Emerging growth company ☒
If an emerging growth company, indicate by check mark if the registrant has elected not to use the extended transition period for complying with any new or revised financial accounting standards provided pursuant to Section 13(a) of the Exchange Act. ☐
Item 1.01 Entry into a Material Definitive Agreement.
On February 28, 2025, Autonomix Medical, Inc. (the “Company”) entered into an At Market Issuances Sales Agreement (the “Agreement”) with Ladenburg Thalmann & Co. Inc. (the “Agent”). Pursuant to the terms of the Agreement, the Company may sell from time to time through the Agent, as sales agent or principal, shares of the Company’s common stock, par value $0.001 per share (“Common Stock”) with an initial aggregate sales price of up to $2.1 million (the “Shares”). The Company intends to use the net proceeds from the sale of the Shares for working capital and for general corporate purposes. Any sale of Shares pursuant to the Agreement will be made under the Company’s “shelf” registration statement (the “Registration Statement”) on Form S-3 to be filed on February 28, 2025 with the Securities and Exchange Commission (the “SEC”).
Under the Agreement, the Company may sell Shares through the Agent by any method that is deemed an “at the market offering” (as defined in Rule 415(a)(4) under the Securities Act of 1933, as amended). Under the Agreement, the Agent will also be able to sell shares of Common Stock by any other method permitted by law, including in negotiated transactions with the Company’s prior written consent. Upon delivery of a placement notice and subject to the terms and conditions of the Agreement, the Agent is required to use its commercially reasonable efforts consistent with its normal trading and sales practices, applicable state and federal law, rules and regulations, and the rules of The Nasdaq Capital Market to sell the Shares from time to time based upon the Company’s instructions, including any price, time or size limits specified by the Company. The Agent is not under any obligation to purchase any of the Shares on a principal basis pursuant to the Agreement, except as otherwise agreed by the Agent and the Company in writing and expressly set forth in a placement notice. The Agent’s obligations to sell the Shares under the Agreement are subject to satisfaction of certain conditions, including customary closing conditions. The Company is not obligated to make any sales of Shares under the Agreement and any determination by the Company to do so will be dependent, among other things, on market conditions and the Company’s capital raising needs. The Company or the Agent, under certain circumstances and upon notice to the other, may suspend the offering of the Shares under the Agreement.

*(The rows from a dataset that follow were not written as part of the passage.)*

Pathway: 2-Oxocarboxylic acid metabolism - Candidatus Karelsulcia muelleri BGSS
KEGG pathway smub01210
Organism: Candidatus Karelsulcia muelleri BGSS (Prokaryotes > Bacteria > Bacteroidota > Karelsulcia)
Class: Pathway map

[Leucine biosynthesis, 2-oxoisovalerate => 2-oxoisocaproate (module M00432, complete in this genome)]
Step 1: 3-Methyl-2-oxobutanoic acid + Acetyl-CoA => alpha-Isopropylmalate. alpha-Isopropylmalate + CoA <=> Acetyl-CoA + 3-Methyl-2-oxobutanoic acid + H2O (R01213, EC 2.3.3.13). Catalysed by 2-isopropylmalate synthase: IM46_080.
Step 2: alpha-Isopropylmalate => (2R,3S)-3-Isopropylmalate. alpha-Isopropylmalate <=> 2-Isopropylmaleate + H2O (R03968, EC 4.2.1.33). Catalysed by 3-isopropylmalate/(R)-2-methylmalate dehydratase large subunit: IM46_076; 3-isopropylmalate/(R)-2-methylmalate dehydratase small subunit: IM46_074. Then: (2R,3S)-3-Isopropylmalate <=> 2-Isopropylmaleate + H2O (R04001, EC 4.2.1.33). Catalysed by 3-isopropylmalate/(R)-2-methylmalate dehydratase large subunit: IM46_076; 3-isopropylmalate/(R)-2-methylmalate dehydratase small subunit: IM46_074.
Step 3: (2R,3S)-3-Isopropylmalate => 4-Methyl-2-oxopentanoate. (2R,3S)-3-Isopropylmalate + NAD+ <=> (2S)-2-Isopropyl-3-oxosuccinate + NADH + H+ (R04426, EC 1.1.1.85). Catalysed by 3-isopropylmalate dehydrogenase: IM46_072. Then: 4-Methyl-2-oxopentanoate + CO2 <=> (2S)-2-Isopropyl-3-oxosuccinate (R01652). Non-enzymatic.

[Valine/isoleucine biosynthesis, pyruvate => valine / 2-oxobutanoate => isoleucine (module M00019, partly present)]
Step 1: Pyruvate => (S)-2-Acetolactate. (S)-2-Acetolactate + CO2 <=> 2 Pyruvate (R00226, EC 2.2.1.6). Catalysed by acetolactate synthase I/II/III large subunit: IM46_485.
Step 2: (S)-2-Acetolactate <=> 3-Hydroxy-3-methyl-2-oxobutanoic acid (R05071, EC 1.1.1.86). Catalysed by ketol-acid reductoisomerase: IM46_481.
Step 3: 3-Hydroxy-3-methyl-2-oxobutanoic acid => (R)-2,3-Dihydroxy-3-methylbutanoate. (R)-2,3-Dihydroxy-3-methylbutanoate + NADP+ <=> 3-Hydroxy-3-methyl-2-oxobutanoic acid + NADPH + H+ (R04440, EC 1.1.1.86). Catalysed by ketol-acid reductoisomerase: IM46_481.
- Alternative to steps 2-3: (S)-2-Acetolactate => (R)-2,3-Dihydroxy-3-methylbutanoate. (R)-2,3-Dihydroxy-3-methylbutanoate + NADP+ <=> (S)-2-Acetolactate + NADPH + H+ (R04439, EC 1.1.1.86). Catalysed by ketol-acid reductoisomerase: IM46_481.
Step 4: (R)-2,3-Dihydroxy-3-methylbutanoate => 3-Methyl-2-oxobutanoic acid. (R)-2,3-Dihydroxy-3-methylbutanoate <=> 3-Methyl-2-oxobutanoic acid + H2O (R04441, EC 4.2.1.9). Catalysed by dihydroxy-acid dehydratase: IM46_486.
Step 5: 3-Methyl-2-oxobutanoic acid <=> L-Valine. L-Valine + 2-Oxoglutarate <=> 3-Methyl-2-oxobutanoic acid + L-Glutamate (R01214, EC 2.6.1.42). Catalysed by branched-chain amino acid aminotransferase: IM46_174.
Step 6: New starting compound: 2-Oxobutanoate => (S)-2-Aceto-2-hydroxybutanoate. Pyruvate + 2-Oxobutanoate <=> (S)-2-Aceto-2-hydroxybutanoate + CO2 (R08648, EC 2.2.1.6). Catalysed by acetolactate synthase I/II/III large subunit: IM46_485.
Step 7: (S)-2-Aceto-2-hydroxybutanoate <=> (R)-3-Hydroxy-3-methyl-2-oxopentanoate (R05069, EC 1.1.1.86). Catalysed by ketol-acid reductoisomerase: IM46_481.
Step 8: (R)-3-Hydroxy-3-methyl-2-oxopentanoate => (R)-2,3-Dihydroxy-3-methylpentanoate. (R)-2,3-Dihydroxy-3-methylpentanoate + NADP+ <=> (R)-3-Hydroxy-3-methyl-2-oxopentanoate + NADPH + H+ (R05068, EC 1.1.1.86). Catalysed by ketol-acid reductoisomerase: IM46_481.
Step 9: (R)-2,3-Dihydroxy-3-methylpentanoate => (S)-3-Methyl-2-oxopentanoic acid. (R)-2,3-Dihydroxy-3-methylpentanoate <=> (S)-3-Methyl-2-oxopentanoic acid + H2O (R05070, EC 4.2.1.9). Catalysed by dihydroxy-acid dehydratase: IM46_486.
Step 10: (S)-3-Methyl-2-oxopentanoic acid <=> L-Isoleucine. L-Isoleucine + 2-Oxoglutarate <=> (S)-3-Methyl-2-oxopentanoic acid + L-Glutamate (R02199, EC 2.6.1.42). Catalysed by branched-chain amino acid aminotransferase: IM46_174.

[Ornithine biosynthesis, glutamate => ornithine (module M00028, partly present)]
Step 1: L-Glutamate => N-Acetyl-L-glutamate. Reaction R00259. No gene of this genome is placed on this step.
Step 2: N-Acetyl-L-glutamate => N-Acetyl-L-glutamate 5-phosphate. ATP + N-Acetyl-L-glutamate <=> ADP + N-Acetyl-L-glutamate 5-phosphate (R02649, EC 2.7.2.8). Catalysed by acetylglutamate kinase: IM46_203.
Step 3: N-Acetyl-L-glutamate 5-phosphate => N-Acetyl-L-glutamate 5-semialdehyde. N-Acetyl-L-glutamate 5-semialdehyde + Orthophosphate + NADP+ <=> N-Acetyl-L-glutamate 5-phosphate + NADPH + H+ (R03443, EC 1.2.1.38). Catalysed by N-acetyl-gamma-glutamyl-phosphate reductase: IM46_195.
Step 4: N-Acetyl-L-glutamate 5-semialdehyde => N-Acetylornithine. N-Acetylornithine + 2-Oxoglutarate <=> N-Acetyl-L-glutamate 5-semialdehyde + L-Glutamate (R02283, EC 2.6.1.11). Catalysed by acetylornithine/N-succinyldiaminopimelate aminotransferase: IM46_196.
Step 5: N-Acetylornithine => L-Ornithine. N-Acetylornithine + H2O <=> Acetate + L-Ornithine (R00669, EC 3.5.1.16). Catalysed by acetylornithine deacetylase: IM46_204.

[Isoleucine biosynthesis, pyruvate => 2-oxobutanoate (module M00535, partly present)]
Step 1: Pyruvate => (R)-2-Methylmalate. Reaction R07399. No gene of this genome is placed on this step.
Step 2: (R)-2-Methylmalate => 2-Methylmaleate. (R)-2-Methylmalate <=> 2-Methylmaleate + H2O (R03896, EC 4.2.1.35). Catalysed by 3-isopropylmalate/(R)-2-methylmalate dehydratase large subunit: IM46_076; 3-isopropylmalate/(R)-2-methylmalate dehydratase small subunit: IM46_074.
Step 3: 2-Methylmaleate => D-erythro-3-Methylmalate. 2-Methylmaleate + H2O <=> D-erythro-3-Methylmalate (R03898, EC 4.2.1.35). Catalysed by 3-isopropylmalate/(R)-2-methylmalate dehydratase large subunit: IM46_076; 3-isopropylmalate/(R)-2-methylmalate dehydratase small subunit: IM46_074.
Step 4: D-erythro-3-Methylmalate => 2-Oxobutanoate. 2-Oxobutanoate + CO2 + NADH + H+ <=> D-erythro-3-Methylmalate + NAD+ (R00994, EC 1.1.1.85). Catalysed by 3-isopropylmalate dehydrogenase: IM46_072.

[Further reactions]
- L-Aspartate => 4-Phospho-L-aspartate. ATP + L-Aspartate <=> ADP + 4-Phospho-L-aspartate (R00480, EC 2.7.2.4). Catalysed by aspartate kinase: IM46_068.
- 4-Phospho-L-aspartate => L-Aspartate 4-semialdehyde. L-Aspartate 4-semialdehyde + Orthophosphate + NADP+ <=> 4-Phospho-L-aspartate + NADPH + H+ (R02291, EC 1.2.1.11). Catalysed by aspartate-semialdehyde dehydrogenase: IM46_366.
- Links 2-Oxoglutarate + L-Phenylalanine and L-Glutamate + Phenylpyruvate. L-Phenylalanine + 2-Oxoglutarate <=> Phenylpyruvate + L-Glutamate (R00694, EC 2.6.1.1). Catalysed by aspartate aminotransferase: IM46_381.
- Links 2-Oxoglutarate + L-Tyrosine and L-Glutamate + 3-(4-Hydroxyphenyl)pyruvate. L-Tyrosine + 2-Oxoglutarate <=> 3-(4-Hydroxyphenyl)pyruvate + L-Glutamate (R00734, EC 2.6.1.1). Catalysed by aspartate aminotransferase: IM46_381.
- 2-Oxoglutarate => Succinyl-CoA. 2 Reduced ferredoxin + Succinyl-CoA + CO2 + 2 H+ <=> 2 Oxidized ferredoxin + 2-Oxoglutarate + CoA (R01197, EC 1.2.7.11, 1.2.7.3). Catalysed by 2-oxoglutarate/2-oxoacid ferredoxin oxidoreductase subunit alpha: IM46_285; 2-oxoglutarate/2-oxoacid ferredoxin oxidoreductase subunit beta: IM46_087.
- 2-Oxoglutarate => Succinyl-CoA. 2-Oxoglutarate + CoA + NAD+ <=> Succinyl-CoA + CO2 + NADH + H+ (R08549, EC 1.2.1.105). Catalysed by 2-oxoglutarate dehydrogenase E1 component: IM46_335; dihydrolipoyl dehydrogenase: IM46_184, IM46_329; 2-oxoglutarate dehydrogenase E2 component (dihydrolipoamide succinyltransferase): IM46_337.
- 2-Oxoadipate => Glutaryl-CoA. 2-Oxoadipate + CoA + NAD+ <=> Glutaryl-CoA + CO2 + NADH + H+ (R01933, EC 1.2.1.-). Catalysed by dihydrolipoyl dehydrogenase: IM46_184, IM46_329; 2-oxoglutarate dehydrogenase E2 component (dihydrolipoamide succinyltransferase): IM46_337.
- Pyruvate => Acetyl-CoA. Pyruvate + CoA + NAD+ <=> Acetyl-CoA + CO2 + NADH + H+ (R00209, EC 1.2.1.104). Catalysed by pyruvate dehydrogenase E1 component subunit alpha: IM46_467; pyruvate dehydrogenase E1 component subunit beta: IM46_385; dihydrolipoyl dehydrogenase: IM46_184, IM46_329; pyruvate dehydrogenase E2 component (dihydrolipoyllysine-residue acetyltransferase): IM46_469.
- Pyruvate => Acetyl-CoA. 2 Reduced ferredoxin + Acetyl-CoA + CO2 + 2 H+ <=> 2 Oxidized ferredoxin + Pyruvate + CoA (R01196, EC 1.2.7.11). Catalysed by 2-oxoglutarate/2-oxoacid ferredoxin oxidoreductase subunit alpha: IM46_285; 2-oxoglutarate/2-oxoacid ferredoxin oxidoreductase subunit beta: IM46_087.
- 3-Methyl-2-oxobutanoic acid => 2-Methylpropanoyl-CoA. 3-Methyl-2-oxobutanoic acid + CoA + NAD+ <=> 2-Methylpropanoyl-CoA + CO2 + NADH + H+ (R01210, EC 1.2.1.25). Catalysed by dihydrolipoyl dehydrogenase: IM46_184, IM46_329.
- 2-Oxobutanoate <=> (S)-2-Aminobutanoate. (S)-2-Aminobutanoate + 2-Oxoglutarate <=> 2-Oxobutanoate + L-Glutamate (R10991, EC 2.6.1.42). Catalysed by branched-chain amino acid aminotransferase: IM46_174.
- (S)-3-Methyl-2-oxopentanoic acid => (S)-2-Methylbutanoyl-CoA. (S)-3-Methyl-2-oxopentanoic acid + CoA + NAD+ <=> (S)-2-Methylbutanoyl-CoA + CO2 + NADH + H+ (R03171, EC 1.2.1.25). Catalysed by dihydrolipoyl dehydrogenase: IM46_184, IM46_329.
- Oxaloacetate <=> L-Aspartate. L-Aspartate + 2-Oxoglutarate <=> Oxaloacetate + L-Glutamate (R00355, EC 2.6.1.1). Catalysed by aspartate aminotransferase: IM46_381.
- alpha-Isopropylmalate => (2R,3S)-3-Isopropylmalate. (2R,3S)-3-Isopropylmalate <=> alpha-Isopropylmalate (R10170, EC 4.2.1.33). Catalysed by 3-isopropylmalate/(R)-2-methylmalate dehydratase large subunit: IM46_076; 3-isopropylmalate/(R)-2-methylmalate dehydratase small subunit: IM46_074.
- (2R,3S)-3-Isopropylmalate => 4-Methyl-2-oxopentanoate. (2R,3S)-3-Isopropylmalate + NAD+ <=> 4-Methyl-2-oxopentanoate + CO2 + NADH + H+ (R10052, EC 1.1.1.85). Catalysed by 3-isopropylmalate dehydrogenase: IM46_072.
- 4-Methyl-2-oxopentanoate <=> L-Leucine. L-Leucine + 2-Oxoglutarate <=> 4-Methyl-2-oxopentanoate + L-Glutamate (R01090, EC 2.6.1.42). Catalysed by branched-chain amino acid aminotransferase: IM46_174.
- 4-Methyl-2-oxopentanoate => 3-Methylbutanoyl-CoA. 4-Methyl-2-oxopentanoate + CoA + NAD+ <=> 3-Methylbutanoyl-CoA + CO2 + NADH + H+ (R01651, EC 1.2.1.25). Catalysed by dihydrolipoyl dehydrogenase: IM46_184, IM46_329.
- 2-(2'-Methylthio)ethylmalic acid <=> 3-(2'-Methylthio)ethylmalic acid (R08620, EC 4.2.1.170). Catalysed by 3-isopropylmalate/(R)-2-methylmalate dehydratase large subunit: IM46_076.
- Links 2-Oxo-5-methylthiopentanoic acid and Homomethionine. 2-Oxo-5-methylthiopentanoic acid + L-Amino acid <=> Homomethionine + 2-Oxo acid (R08622, EC 2.6.1.-). Catalysed by branched-chain amino acid aminotransferase: IM46_174.
- 2-(3'-Methylthio)propylmalic acid <=> 3-(3'-Methylthio)propylmalic acid (R08624, EC 4.2.1.170). Catalysed by 3-isopropylmalate/(R)-2-methylmalate dehydratase large subunit: IM46_076.
- Links 2-Oxo-6-methylthiohexanoic acid and Dihomomethionine. 2-Oxo-6-methylthiohexanoic acid + L-Amino acid <=> Dihomomethionine + 2-Oxo acid (R08626, EC 2.6.1.-). Catalysed by branched-chain amino acid aminotransferase: IM46_174.
- 2-(4'-Methylthio)butylmalic acid <=> 3-(4'-Methylthio)butylmalic acid (R08628, EC 4.2.1.170). Catalysed by 3-isopropylmalate/(R)-2-methylmalate dehydratase large subunit: IM46_076.
- 2-(5'-Methylthio)pentylmalic acid <=> 3-(5'-Methylthio)pentylmalic acid (R08634, EC 4.2.1.170). Catalysed by 3-isopropylmalate/(R)-2-methylmalate dehydratase large subunit: IM46_076.
- 2-(6'-Methylthio)hexylmalic acid <=> 3-(6'-Methylthio)hexylmalic acid (R08641, EC 4.2.1.170). Catalysed by 3-isopropylmalate/(R)-2-methylmalate dehydratase large subunit: IM46_076.
- 2-(7'-Methylthio)heptylmalic acid <=> 3-(7'-Methylthio)heptylmalic acid (R08645, EC 4.2.1.170). Catalysed by 3-isopropylmalate/(R)-2-methylmalate dehydratase large subunit: IM46_076.

[Modules complete in this genome]
- Leucine biosynthesis, 2-oxoisovalerate => 2-oxoisocaproate (M00432)
- Pyruvate oxidation, pyruvate => acetyl-CoA (M00307)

The Company will pay a commission to the Agent of 3.0% of the gross proceeds of the sale of the Shares sold under the Agreement and reimburse the Agent for certain expenses. The Company has also provided the Agent with customary indemnification rights.
The foregoing description of the Agreement is not complete and is qualified in its entirety by reference to the full text of the Agreement, a copy of which is filed as Exhibit 1.1 to this Current Report on Form 8-K and is incorporated herein by reference.
The above disclosure shall not constitute an offer to sell or the solicitation of an offer to buy the securities discussed herein, nor shall there be any offer, solicitation, or sale of the securities in any state or jurisdiction in which such offer, solicitation or sale would be unlawful prior to registration or qualification under the securities laws of any such state or jurisdiction.
Item 8.01 Other Events
The Company is filing this Current Report on Form 8-K, including Exhibit 99.1, solely to retrospectively present certain financial information and related disclosures included in the Company’s Annual Report on Form 10-K for the fiscal year ended March 31, 2024, originally filed with the U.S. Securities and Exchange Commission (the “SEC”) on May 31, 2024 (the “2024 Form 10-K”).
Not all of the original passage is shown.